Interestingly, Madison's win for Best Actress was seen as a bit of an upset over Demi Moore's performance in body horror satire The Substance, and while I did find that film uneven, I would have given it to Moore over Madison.  (The irony of this is that Moore played a celebrity dealing with aging in The Substance, and then she then lost the award  out to a much younger star.). But then, I would have preferred the Oscar go to Nicole Kidman in Babygirl, or to Julianne Moore and  Tilda Swinton for The Room Next Door, or Zendaya in Challengers, and none of them were even nominated, so obviously the Academy and I don't see eye to eye.

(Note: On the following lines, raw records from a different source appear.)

One subsystem of filtered-Reactions.tbl (DriesClose/Validation-PaRMMoSaHN), a genome-scale metabolic model of an organism or community that the file does not name: 17 reactions and 5 genes.

reaction | equation | compartment | EC | gene rule | PMID
Ethanol:NAD+ oxidoreductase | NAD + Ethanol ⇌ H+ + NADH + Acetaldehyde | cytosol | 1.1.1.1 | EABAIN_11850 | -
Glycerol:NAD+ oxidoreductase | NAD + Glycerol ⇌ H+ + NADH + D-Glyceraldehyde | cytosol | 1.1.1.1 | EABAIN_01540 or EABAIN_01890 or EABAIN_06590 or EABAIN_10490 or EABAIN_11850 | -
Retinol:NAD+ oxidoreductase | NAD + Retinol ⇌ H+ + NADH + Retinal | cytosol | 1.1.1.1 | EABAIN_11850 | -
Propane-1,3-diol:NAD+ 1-oxidoreductase | H+ + NADH + Propanal ⇌ NAD + Optal | cytosol | 1.1.1.1 | EABAIN_11850 | -
Phenylethylalcohol:NAD+ oxidoreductase | NAD + 2-phenylethanol ⇌ H+ + NADH + alpha-Tolualdehyde | cytosol | 1.1.1.1 | EABAIN_11850 | -
4-Hydroxyphenylethanol:NAD+ oxidoreductase | NAD + Tyrosol ⇌ H+ + NADH + 4-Hydroxyphenylacetaldehyde | cytosol | 1.1.1.1 | EABAIN_11850 | -
rxn03282 | NAD + 5beta-Cholestane-3alpha,7alpha,26-triol ⇌ H+ + NADH + 3alpha,7alpha-Dihydroxy-5beta-cholestan-26-al | cytosol | 1.1.1.1 | EABAIN_11850 | -
3,4-Dihydroxyphenylethyleneglycol:NAD+ oxidoreductase | NAD + 3,4-Dihydroxyphenylethyleneglycol ⇌ H+ + NADH + 3,4-Dihydroxymandelaldehyde | cytosol | 1.1.1.1 | EABAIN_11850 | -
3-Methylbutanol:NAD(P) oxidoreductase | NAD + Isoamyl alcohol ⇌ H+ + NADH + 3-Methylbutanal | cytosol | 1.1.1.1 | EABAIN_11850 | -
1-hydroxymethylnaphthalene:NAD+ oxidoreductase | NAD + 1-Naphthalenemethanol ⇌ H+ + NADH + 1-Naphthaldehyde | cytosol | 1.1.1.1 | EABAIN_11850 | -
(2-naphthyl)methanol:NAD+ oxidoreductase | NAD + (2-Naphthyl)methanol ⇌ H+ + NADH + 2-Naphthaldehyde | cytosol | 1.1.1.1 | EABAIN_11850 | -
Trichloroethanol:NAD+ oxidoreductase | H+ + NADH + Chloral hydrate → H2O + NAD + Trichloroethanol | cytosol | 1.1.1.1 | EABAIN_11850 | -
alcophosphamide:NAD+ oxidoreductase | H+ + NADH + Aldophosphamide ⇌ NAD + Alcophosphamide | cytosol | 1.1.1.1 | EABAIN_11850 | -
2-phenyl-1,3-propanediol monocarbamate:NAD+ oxidoreductase | NAD + 2-Phenyl-1,3-propanediol monocarbamate ⇌ H+ + NADH + 3-Carbamoyl-2-phenylpropionaldehyde | cytosol | 1.1.1.1 | EABAIN_11850 | -
4-hydroxy-5-phenyltetrahydro-1,3-oxazin-2-one:NAD+ oxidoreductase | NAD + 4-Hydroxy-5-phenyltetrahydro-1,3-oxazin-2-one ⇌ H+ + NADH + 5-Phenyl-1,3-oxazinane-2,4-dione | cytosol | 1.1.1.1 | EABAIN_11850 | -
trans-3-Chloro-2-propene-1-ol:NAD+ oxidoreductase | NAD + trans-3-Chloro-2-propene-1-ol ⇌ H+ + NADH + 3-Chloroallyl aldehyde | cytosol | 1.1.1.1 | EABAIN_11850 | -
cis-3-Chloro-2-propene-1-ol:NAD+ oxidoreductase | NAD + cis-3-Chloro-2-propene-1-ol ⇌ H+ + NADH + cis-3-Chloroallyl aldehyde | cytosol | 1.1.1.1 | EABAIN_11850 | -

Genes: EABAIN_11850, EABAIN_01540, EABAIN_01890, EABAIN_06590, EABAIN_10490

Subsystem: acetaldehyde biosynthesis I
One subsystem of Path2Models BMID000000141140, a genome-scale metabolic model of Burkholderia rhizoxinica (strain DSM 19002 / CIP 109453 / HKI 454): 4 reactions and 5 genes.
The model assigns no subsystems; reactions are grouped by the KEGG pathway of their KEGG reaction. Arrows are two-way because the pipeline did not curate directions.

reaction | equation | compartment | EC | gene rule | PMID
(3S)-3-hydroxyacyl-CoA hydro-lyase | H2O + 2,3-didehydroadipoyl-CoA <=> 3-hydroxyadipyl-CoA | intracellular | 4.2.1.17 | RBRH_02234 or RBRH_02373 | -
(S)-3-hydroxyacyl-CoA:NAD+ oxidoreductase | H(+) + NADH(2-) + 3-oxoadipyl-CoA(5-) <=> 3-hydroxyadipyl-CoA + NAD(+) | intracellular | 1.1.1.157, 1.1.1.35 | MetaCyc_GJIB_3449_MONOMER | -
cyclohexanol:NAD+ oxidoreductase | H(+) + NADH(2-) + cyclohexanone <=> cyclohexanol + NAD(+) | intracellular | 1.1.1.1, 1.1.1.163, 1.1.1.243, 1.1.1.245, 1.1.1.90 | RBRH_02691 | -
6-oxohexanoate:NADP oxidoreductase | H2O + NADP(+) + 6-oxohexanoate <=> 2 H(+) + adipate(2-) + NADPH | intracellular | 1.2.1.4, 1.2.1.63 | MetaCyc_GJIB_3373_MONOMER | -

Subsystem: Caprolactam degradation
Pathway: Mismatch repair - Rahnella aceris ZF458
KEGG pathway race03430
Organism: Rahnella aceris ZF458 (Prokaryotes > Bacteria > Enterobacteria > Rahnella)
Class: Genetic Information Processing > Replication and repair

## Genes
* sbcB (JHW33_02150): exodeoxyribonuclease I [K01141; EC 3.1.11.1]
* ligB (JHW33_16255): NAD-dependent DNA ligase LigB [K01972; EC 6.5.1.2]
* ligA (JHW33_22260): NAD-dependent DNA ligase LigA [K01972; EC 6.5.1.2]
* dnaE (JHW33_21075): DNA polymerase III subunit alpha [K02337; EC 2.7.7.7]
* dnaN (JHW33_16640): DNA polymerase III subunit beta [K02338; EC 2.7.7.7]
* JHW33_13685: DNA polymerase III subunit chi [K02339; EC 2.7.7.7]
* holA (JHW33_10235): DNA polymerase III subunit delta [K02340; EC 2.7.7.7]
* holB (JHW33_08930): DNA polymerase III subunit delta' [K02341; EC 2.7.7.7]
* dnaQ (JHW33_21325): DNA polymerase III subunit epsilon [K02342; EC 2.7.7.7]
* dnaX (JHW33_10775): DNA polymerase III subunit gamma/tau [K02343; EC 2.7.7.7]
* JHW33_13375: DNA polymerase III subunit psi [K02344; EC 2.7.7.7]
* JHW33_00205: DNA polymerase II [K02345; EC 2.7.7.7]
* JHW33_08625: DNA polymerase III subunit theta [K02345; EC 2.7.7.7]
* JHW33_14650: single-stranded DNA-binding protein [K03111]
* mutS (JHW33_20040): DNA mismatch repair protein MutS [K03555]
* mutL (JHW33_18780): DNA mismatch repair protein MutL [K03572]
* mutH (JHW33_20820): DNA mismatch repair protein MutH [K03573]
* xseA (JHW33_21985): exodeoxyribonuclease VII large subunit [K03601; EC 3.1.11.6]
* xseB (JHW33_11055): exodeoxyribonuclease VII small subunit [K03602; EC 3.1.11.6]
* uvrD (JHW33_15570): DNA helicase II [K03657; EC 5.6.2.4]
* dam (JHW33_17950): adenine-specific DNA-methyltransferase [K06223; EC 2.1.1.72]
* JHW33_19475: DNA adenine methylase [K06223; EC 2.1.1.72]
* recJ (JHW33_20560): single-stranded-DNA-specific exonuclease [K07462; EC 3.1.-.-]
* exoX (JHW33_25230): exodeoxyribonuclease X [K10857; EC 3.1.11.-]
[Reaction sequence 1]
1) Acetyl-[acyl-carrier protein] + Malonyl-[acyl-carrier protein] => Acetoacetyl-[acp]. Acetyl-[acyl-carrier protein] + Malonyl-[acyl-carrier protein] <=> Acetoacetyl-[acp] + CO2 + Acyl-carrier protein (R04355, EC 2.3.1.179, 2.3.1.41). Catalysed by 3-oxoacyl-[acyl-carrier-protein] synthase I: PMI0754, fabB (PMI1795); 3-oxoacyl-[acyl-carrier-protein] synthase II: fabF (PMI0863).
2) Acetoacetyl-[acp] => (3R)-3-Hydroxybutanoyl-[acyl-carrier protein]. (3R)-3-Hydroxybutanoyl-[acyl-carrier protein] + NADP+ <=> Acetoacetyl-[acp] + NADPH + H+ (R04533, EC 1.1.1.100). Catalysed by 3-oxoacyl-[acyl-carrier protein] reductase: fabG (PMI0861), PMI2912, PMI3202.
3) (3R)-3-Hydroxybutanoyl-[acyl-carrier protein] => But-2-enoyl-[acyl-carrier protein]. (3R)-3-Hydroxybutanoyl-[acyl-carrier protein] <=> But-2-enoyl-[acyl-carrier protein] + H2O (R04428, EC 4.2.1.59). Catalysed by 3-hydroxyacyl-[acyl-carrier protein] dehydratase / trans-2-decenoyl-[acyl-carrier protein] isomerase: fabA (PMI0782); 3-hydroxyacyl-[acyl-carrier-protein] dehydratase: fabZ (PMI2274).
4) But-2-enoyl-[acyl-carrier protein] => Butyryl-[acp]. Butyryl-[acp] + NAD+ <=> But-2-enoyl-[acyl-carrier protein] + NADH + H+ (R04429, EC 1.3.1.9). Catalysed by enoyl-[acyl-carrier protein] reductase I: fabI (PMI1383). Alternatively: Butyryl-[acp] + NADP+ <=> But-2-enoyl-[acyl-carrier protein] + NADPH + H+ (R04430, EC 1.3.1.10). Catalysed by enoyl-[acyl-carrier protein] reductase I: fabI.
5) Butyryl-[acp] + Malonyl-[acyl-carrier protein] => 3-Oxohexanoyl-[acp]. Butyryl-[acp] + Malonyl-[acyl-carrier protein] <=> 3-Oxohexanoyl-[acp] + CO2 + Acyl-carrier protein (R04952, EC 2.3.1.179, 2.3.1.41). Catalysed by 3-oxoacyl-[acyl-carrier-protein] synthase I: PMI0754, fabB; 3-oxoacyl-[acyl-carrier-protein] synthase II: fabF.
6) 3-Oxohexanoyl-[acp] => (3R)-3-Hydroxyhexanoyl-[acyl-carrier protein]. (3R)-3-Hydroxyhexanoyl-[acyl-carrier protein] + NADP+ <=> 3-Oxohexanoyl-[acp] + NADPH + H+ (R04953, EC 1.1.1.100). Catalysed by 3-oxoacyl-[acyl-carrier protein] reductase: fabG, PMI2912, PMI3202.
7) (3R)-3-Hydroxyhexanoyl-[acyl-carrier protein] => trans-Hex-2-enoyl-[acp]. (3R)-3-Hydroxyhexanoyl-[acyl-carrier protein] <=> trans-Hex-2-enoyl-[acp] + H2O (R04954, EC 4.2.1.59). Catalysed by 3-hydroxyacyl-[acyl-carrier protein] dehydratase / trans-2-decenoyl-[acyl-carrier protein] isomerase: fabA; 3-hydroxyacyl-[acyl-carrier-protein] dehydratase: fabZ.
8) trans-Hex-2-enoyl-[acp] => Hexanoyl-[acp]. Hexanoyl-[acp] + NAD+ <=> trans-Hex-2-enoyl-[acp] + NADH + H+ (R04955, EC 1.3.1.9). Catalysed by enoyl-[acyl-carrier protein] reductase I: fabI. Alternatively: Hexanoyl-[acp] + NADP+ <=> trans-Hex-2-enoyl-[acp] + NADPH + H+ (R04956, EC 1.3.1.10). Catalysed by enoyl-[acyl-carrier protein] reductase I: fabI.
9) Hexanoyl-[acp] + Malonyl-[acyl-carrier protein] => 3-Oxooctanoyl-[acp]. Hexanoyl-[acp] + Malonyl-[acyl-carrier protein] <=> 3-Oxooctanoyl-[acp] + CO2 + Acyl-carrier protein (R04957, EC 2.3.1.179, 2.3.1.41). Catalysed by 3-oxoacyl-[acyl-carrier-protein] synthase I: PMI0754, fabB; 3-oxoacyl-[acyl-carrier-protein] synthase II: fabF.
10) 3-Oxooctanoyl-[acp] => (3R)-3-Hydroxyoctanoyl-[acyl-carrier protein]. (3R)-3-Hydroxyoctanoyl-[acyl-carrier protein] + NADP+ <=> 3-Oxooctanoyl-[acp] + NADPH + H+ (R04536, EC 1.1.1.100). Catalysed by 3-oxoacyl-[acyl-carrier protein] reductase: fabG, PMI2912, PMI3202.
11) (3R)-3-Hydroxyoctanoyl-[acyl-carrier protein] => trans-Oct-2-enoyl-[acp]. (3R)-3-Hydroxyoctanoyl-[acyl-carrier protein] <=> trans-Oct-2-enoyl-[acp] + H2O (R04537, EC 4.2.1.59). Catalysed by 3-hydroxyacyl-[acyl-carrier protein] dehydratase / trans-2-decenoyl-[acyl-carrier protein] isomerase: fabA; 3-hydroxyacyl-[acyl-carrier-protein] dehydratase: fabZ.
12) trans-Oct-2-enoyl-[acp] => Octanoyl-[acp]. Octanoyl-[acp] + NAD+ <=> trans-Oct-2-enoyl-[acp] + NADH + H+ (R04958, EC 1.3.1.9). Catalysed by enoyl-[acyl-carrier protein] reductase I: fabI. Alternatively: Octanoyl-[acp] + NADP+ <=> trans-Oct-2-enoyl-[acp] + NADPH + H+ (R04959, EC 1.3.1.10). Catalysed by enoyl-[acyl-carrier protein] reductase I: fabI.
13) Octanoyl-[acp] + Malonyl-[acyl-carrier protein] => 3-Oxodecanoyl-[acp]. Octanoyl-[acp] + Malonyl-[acyl-carrier protein] <=> 3-Oxodecanoyl-[acp] + CO2 + Acyl-carrier protein (R04960, EC 2.3.1.179, 2.3.1.41). Catalysed by 3-oxoacyl-[acyl-carrier-protein] synthase I: PMI0754, fabB; 3-oxoacyl-[acyl-carrier-protein] synthase II: fabF.
14) 3-Oxodecanoyl-[acp] => (3R)-3-Hydroxydecanoyl-[acyl-carrier protein]. (3R)-3-Hydroxydecanoyl-[acyl-carrier protein] + NADP+ <=> 3-Oxodecanoyl-[acp] + NADPH (R04534, EC 1.1.1.100). Catalysed by 3-oxoacyl-[acyl-carrier protein] reductase: fabG, PMI2912, PMI3202.
15) (3R)-3-Hydroxydecanoyl-[acyl-carrier protein] => trans-Dec-2-enoyl-[acp]. (3R)-3-Hydroxydecanoyl-[acyl-carrier protein] <=> trans-Dec-2-enoyl-[acp] + H2O (R04535, EC 4.2.1.59). Catalysed by 3-hydroxyacyl-[acyl-carrier protein] dehydratase / trans-2-decenoyl-[acyl-carrier protein] isomerase: fabA; 3-hydroxyacyl-[acyl-carrier-protein] dehydratase: fabZ.
16) trans-Dec-2-enoyl-[acp] => Decanoyl-[acp]. Decanoyl-[acp] + NAD+ <=> trans-Dec-2-enoyl-[acp] + NADH + H+ (R04961, EC 1.3.1.9). Catalysed by enoyl-[acyl-carrier protein] reductase I: fabI. Alternatively: Decanoyl-[acp] + NADP+ <=> trans-Dec-2-enoyl-[acp] + NADPH + H+ (R04962, EC 1.3.1.10). Catalysed by enoyl-[acyl-carrier protein] reductase I: fabI.
17) Decanoyl-[acp] + Malonyl-[acyl-carrier protein] => 3-Oxododecanoyl-[acp]. Decanoyl-[acp] + Malonyl-[acyl-carrier protein] <=> 3-Oxododecanoyl-[acp] + CO2 + Acyl-carrier protein (R04963, EC 2.3.1.179, 2.3.1.41). Catalysed by 3-oxoacyl-[acyl-carrier-protein] synthase I: PMI0754, fabB; 3-oxoacyl-[acyl-carrier-protein] synthase II: fabF.
18) 3-Oxododecanoyl-[acp] => (3R)-3-Hydroxydodecanoyl-[acyl-carrier protein]. (3R)-3-Hydroxydodecanoyl-[acyl-carrier protein] + NADP+ <=> 3-Oxododecanoyl-[acp] + NADPH + H+ (R04964, EC 1.1.1.100). Catalysed by 3-oxoacyl-[acyl-carrier protein] reductase: fabG, PMI2912, PMI3202.
19) (3R)-3-Hydroxydodecanoyl-[acyl-carrier protein] => trans-Dodec-2-enoyl-[acp]. (3R)-3-Hydroxydodecanoyl-[acyl-carrier protein] <=> trans-Dodec-2-enoyl-[acp] + H2O (R04965, EC 4.2.1.59). Catalysed by 3-hydroxyacyl-[acyl-carrier protein] dehydratase / trans-2-decenoyl-[acyl-carrier protein] isomerase: fabA; 3-hydroxyacyl-[acyl-carrier-protein] dehydratase: fabZ.
20) trans-Dodec-2-enoyl-[acp] => Dodecanoyl-[acyl-carrier protein]. Dodecanoyl-[acyl-carrier protein] + NAD+ <=> trans-Dodec-2-enoyl-[acp] + NADH + H+ (R04724, EC 1.3.1.9). Catalysed by enoyl-[acyl-carrier protein] reductase I: fabI. Alternatively: Dodecanoyl-[acyl-carrier protein] + NADP+ <=> trans-Dodec-2-enoyl-[acp] + NADPH + H+ (R04725, EC 1.3.1.10). Catalysed by enoyl-[acyl-carrier protein] reductase I: fabI.
21) Dodecanoyl-[acyl-carrier protein] + Malonyl-[acyl-carrier protein] => 3-Oxotetradecanoyl-[acp]. Dodecanoyl-[acyl-carrier protein] + Malonyl-[acyl-carrier protein] <=> 3-Oxotetradecanoyl-[acp] + CO2 + Acyl-carrier protein (R04726, EC 2.3.1.179, 2.3.1.41). Catalysed by 3-oxoacyl-[acyl-carrier-protein] synthase I: PMI0754, fabB; 3-oxoacyl-[acyl-carrier-protein] synthase II: fabF.
22) 3-Oxotetradecanoyl-[acp] => (3R)-3-Hydroxytetradecanoyl-[acyl-carrier protein]. (3R)-3-Hydroxytetradecanoyl-[acyl-carrier protein] + NADP+ <=> 3-Oxotetradecanoyl-[acp] + NADPH + H+ (R04566, EC 1.1.1.100). Catalysed by 3-oxoacyl-[acyl-carrier protein] reductase: fabG, PMI2912, PMI3202.
23) (3R)-3-Hydroxytetradecanoyl-[acyl-carrier protein] => trans-Tetradec-2-enoyl-[acp]. (3R)-3-Hydroxytetradecanoyl-[acyl-carrier protein] <=> trans-Tetradec-2-enoyl-[acp] + H2O (R04568, EC 4.2.1.59). Catalysed by 3-hydroxyacyl-[acyl-carrier protein] dehydratase / trans-2-decenoyl-[acyl-carrier protein] isomerase: fabA; 3-hydroxyacyl-[acyl-carrier-protein] dehydratase: fabZ.
24) trans-Tetradec-2-enoyl-[acp] => Tetradecanoyl-[acp]. Tetradecanoyl-[acp] + NAD+ <=> trans-Tetradec-2-enoyl-[acp] + NADH + H+ (R04966, EC 1.3.1.9). Catalysed by enoyl-[acyl-carrier protein] reductase I: fabI. Alternatively: Tetradecanoyl-[acp] + NADP+ <=> trans-Tetradec-2-enoyl-[acp] + NADPH + H+ (R04967, EC 1.3.1.10). Catalysed by enoyl-[acyl-carrier protein] reductase I: fabI.
25) Tetradecanoyl-[acp] + Malonyl-[acyl-carrier protein] => 3-Oxohexadecanoyl-[acp]. Tetradecanoyl-[acp] + Malonyl-[acyl-carrier protein] <=> 3-Oxohexadecanoyl-[acp] + CO2 + Acyl-carrier protein (R04968, EC 2.3.1.179, 2.3.1.41). Catalysed by 3-oxoacyl-[acyl-carrier-protein] synthase I: PMI0754, fabB; 3-oxoacyl-[acyl-carrier-protein] synthase II: fabF.
26) 3-Oxohexadecanoyl-[acp] => (3R)-3-Hydroxypalmitoyl-[acyl-carrier protein]. (3R)-3-Hydroxypalmitoyl-[acyl-carrier protein] + NADP+ <=> 3-Oxohexadecanoyl-[acp] + NADPH + H+ (R04543, EC 1.1.1.100). Catalysed by 3-oxoacyl-[acyl-carrier protein] reductase: fabG, PMI2912, PMI3202.
27) (3R)-3-Hydroxypalmitoyl-[acyl-carrier protein] => trans-Hexadec-2-enoyl-[acp]. (3R)-3-Hydroxypalmitoyl-[acyl-carrier protein] <=> trans-Hexadec-2-enoyl-[acp] + H2O (R04544, EC 4.2.1.59). Catalysed by 3-hydroxyacyl-[acyl-carrier protein] dehydratase / trans-2-decenoyl-[acyl-carrier protein] isomerase: fabA; 3-hydroxyacyl-[acyl-carrier-protein] dehydratase: fabZ.
28) trans-Hexadec-2-enoyl-[acp] => Hexadecanoyl-[acp]. Hexadecanoyl-[acp] + NAD+ <=> trans-Hexadec-2-enoyl-[acp] + NADH + H+ (R04969, EC 1.3.1.9). Catalysed by enoyl-[acyl-carrier protein] reductase I: fabI. Alternatively: Hexadecanoyl-[acp] + NADP+ <=> trans-Hexadec-2-enoyl-[acp] + NADPH + H+ (R04970, EC 1.3.1.10). Catalysed by enoyl-[acyl-carrier protein] reductase I: fabI.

SO DID THE ACADEMY GET IT RIGHT?

It's pretty obvious that I just don't care for this film.  While I'm usually glad to see a low budget independent film win, I'm not when I find it to be such an unpleasant viewing experience.  My favorite movie of the year was Mohammad Rasoulof's outstanding Iranian dramatic thriller, The Seed of the Sacred Fig.  I also loved Babygirl and The Room Next Door.  But then, as I previously stated, I would have preferred any of the Best Picture nominees over this lousy movie.  But hey, it obviously has its fans, and if after reading my opinions you still want to give it a try, I won't discourage you.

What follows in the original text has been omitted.